One subsystem of SRR22360822_bin.23 (ParkinsonLab/Chicken_microbiome), a genome-scale metabolic model of an organism or community that the file does not name: 12 reactions and 1 gene.

reaction | equation | compartment | EC | gene rule | PMID
L-cysteinylglycine dipeptidase | H2O + Cys-Gly -> Glycine + L-Cysteine | cytosol | 3.4.13.18 | k141_129411_733_2160 | -
Nalpha-(beta-alanyl)-L-histidine hydrolase | H2O + Carnosine <-> beta-Alanine + L-Histidine | cytosol | 3.4.13.18 | k141_129411_733_2160 | -
alpha-Aminobutyryl histidine hydrolase | H2O + Homocarnosine <-> L-Histidine + GABA | cytosol | 3.4.13.18 | k141_129411_733_2160 | -
L-alanyl-gamma-L-glutamate peptidase | H2O + L-alanine-L-glutamate <-> L-Glutamate + L-Alanine | cytosol | 3.4.13.18 | k141_129411_733_2160 | -
aminopeptidase | H2O + ala-L-asp-L -> L-Aspartate + L-Alanine | cytosol | 3.4.13.18 | k141_129411_733_2160 | -
aminopeptidase | H2O + Gly-Met -> L-Methionine + Glycine | cytosol | 3.4.13.18 | k141_129411_733_2160 | -
aminopeptidase | H2O + gly-asp-L -> L-Aspartate + Glycine | cytosol | 3.4.13.18 | k141_129411_733_2160 | -
aminopeptidase | H2O + Ala-Gln -> L-Glutamine + L-Alanine | cytosol | 3.4.13.18 | k141_129411_733_2160 | -
aminopeptidase | H2O + L-alanylglycine -> L-Alanine + Glycine | cytosol | 3.4.13.18 | k141_129411_733_2160 | -
aminopeptidase | H2O + Ala-His -> L-Alanine + L-Histidine | cytosol | 3.4.13.18 | k141_129411_733_2160 | -
aminopeptidase | H2O + Ala-Leu -> L-Alanine + L-Leucine | cytosol | 3.4.13.18 | k141_129411_733_2160 | -
aminopeptidase | H2O + Gly-Gln -> L-Glutamine + Glycine | cytosol | 3.4.13.18 | k141_129411_733_2160 | -

Subsystem: muropeptide degradation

Exercise: Every entry above should come back exactly as written.

Answer space:
One subsystem of SRR22360822_bin.23 (ParkinsonLab/Chicken_microbiome), a genome-scale metabolic model of an organism or community that the file does not name: 12 reactions and 1 gene.

reaction | equation | compartment | EC | gene rule | PMID
L-cysteinylglycine dipeptidase | H2O + Cys-Gly -> Glycine + L-Cysteine | cytosol | 3.4.13.18 | k141_129411_733_2160 | -
Nalpha-(beta-alanyl)-L-histidine hydrolase | H2O + Carnosine <-> beta-Alanine + L-Histidine | cytosol | 3.4.13.18 | k141_129411_733_2160 | -
alpha-Aminobutyryl histidine hydrolase | H2O + Homocarnosine <-> L-Histidine + GABA | cytosol | 3.4.13.18 | k141_129411_733_2160 | -
L-alanyl-gamma-L-glutamate peptidase | H2O + L-alanine-L-glutamate <-> L-Glutamate + L-Alanine | cytosol | 3.4.13.18 | k141_129411_733_2160 | -
aminopeptidase | H2O + ala-L-asp-L -> L-Aspartate + L-Alanine | cytosol | 3.4.13.18 | k141_129411_733_2160 | -
aminopeptidase | H2O + Gly-Met -> L-Methionine + Glycine | cytosol | 3.4.13.18 | k141_129411_733_2160 | -
aminopeptidase | H2O + gly-asp-L -> L-Aspartate + Glycine | cytosol | 3.4.13.18 | k141_129411_733_2160 | -
aminopeptidase | H2O + Ala-Gln -> L-Glutamine + L-Alanine | cytosol | 3.4.13.18 | k141_129411_733_2160 | -
aminopeptidase | H2O + L-alanylglycine -> L-Alanine + Glycine | cytosol | 3.4.13.18 | k141_129411_733_2160 | -
aminopeptidase | H2O + Ala-His -> L-Alanine + L-Histidine | cytosol | 3.4.13.18 | k141_129411_733_2160 | -
aminopeptidase | H2O + Ala-Leu -> L-Alanine + L-Leucine | cytosol | 3.4.13.18 | k141_129411_733_2160 | -
aminopeptidase | H2O + Gly-Gln -> L-Glutamine + Glycine | cytosol | 3.4.13.18 | k141_129411_733_2160 | -

Subsystem: muropeptide degradation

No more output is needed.